I have matrix: $A=\begin{pmatrix} 5 & 1 & 0 \\ 0 & 5 & 0 \\ 0 & 0 & 5 \end{pmatrix}$I found 2 eigenvectors: $\vec{v_{1} } =\begin{pmatrix} 1 \\ 0 \\ 0 \end{pmatrix} \vec{v_{2} } =\begin{pmatrix} 0 \\ 0 \\ 1 \end{pmatrix}$Formula for generalized eigenvector is: $\left(A-\lambda I\right)\vec{x}=\vec{v}$How do I find generalized eigenvector and how do I know how much of them there are?If I put in this formula, I get $x_2=1$(for 1. eigenvector) and $x_2=0$ (for 2. eigenvector)? What will I do with $x_3$? Put the numbers I want or?

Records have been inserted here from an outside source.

phospholipase C-activating G protein-coupled acetylcholine receptor signaling pathway (GO:0007207)
Homo sapiens, miEAA, GO Annotations indirect mature

microRNAs (10):
hsa-miR-107, hsa-miR-129-5p, hsa-miR-29b-2-5p, hsa-miR-3140-3p, hsa-miR-335-5p, hsa-miR-4446-5p, hsa-miR-4755-5p, hsa-miR-5006-3p, hsa-miR-642a-5p, hsa-miR-659-3p
Subaortic stenosis
Homo sapiens, DisGeNET, all sources

UMLS: C0340375
Class: Disease or Syndrome

Score 0.3 or more (1):
- POMC (proopiomelanocortin)

Score 0.1 to 0.3 (16):
- BUB1 (BUB1 mitotic checkpoint serine/threonine kinase)
- BUB1B (BUB1 mitotic checkpoint serine/threonine kinase B)
- CAV3 (caveolin 3)
- FGFR1 (fibroblast growth factor receptor 1)
- MYH6 (myosin heavy chain 6)
- MYH7 (myosin heavy chain 7)
- PTPN11 (protein tyrosine phosphatase non-receptor type 11)
- BUB3 (BUB3 mitotic checkpoint protein)
- TRIP13 (thyroid hormone receptor interactor 13)
- CEP57 (centrosomal protein 57)
- ZEB2 (zinc finger E-box binding homeobox 2)
- MED13 (mediator complex subunit 13)
- TAB2 (TGF-beta activated kinase 1 (MAP3K7) binding protein 2)
- WDPCP (WD repeat containing planar cell polarity effector)
- IFIH1 (interferon induced with helicase C domain 1)
- MYLK2 (myosin light chain kinase 2)

Score below 0.1, mostly text-mined (2):
KMT2A TXN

## marked as duplicate by JMoravitz, colormegone, Leucippus, Daniel W. Farlow, ShaileshMay 23 '16 at 1:45

Since A is 3x3 and linearly independent, you will have 3 (generalized) eigenvectors. Assuming that $x_1,\vec{v_1}$ and $x_2, \vec{v_2}$ are correct, then you'll have one more pair of a generalized eigenvalue and generalized eigenvector, $x_3,\vec{v_3}$. You can find this by pair solving $(A-x_3 I)^2 \vec{v_3} = 0$.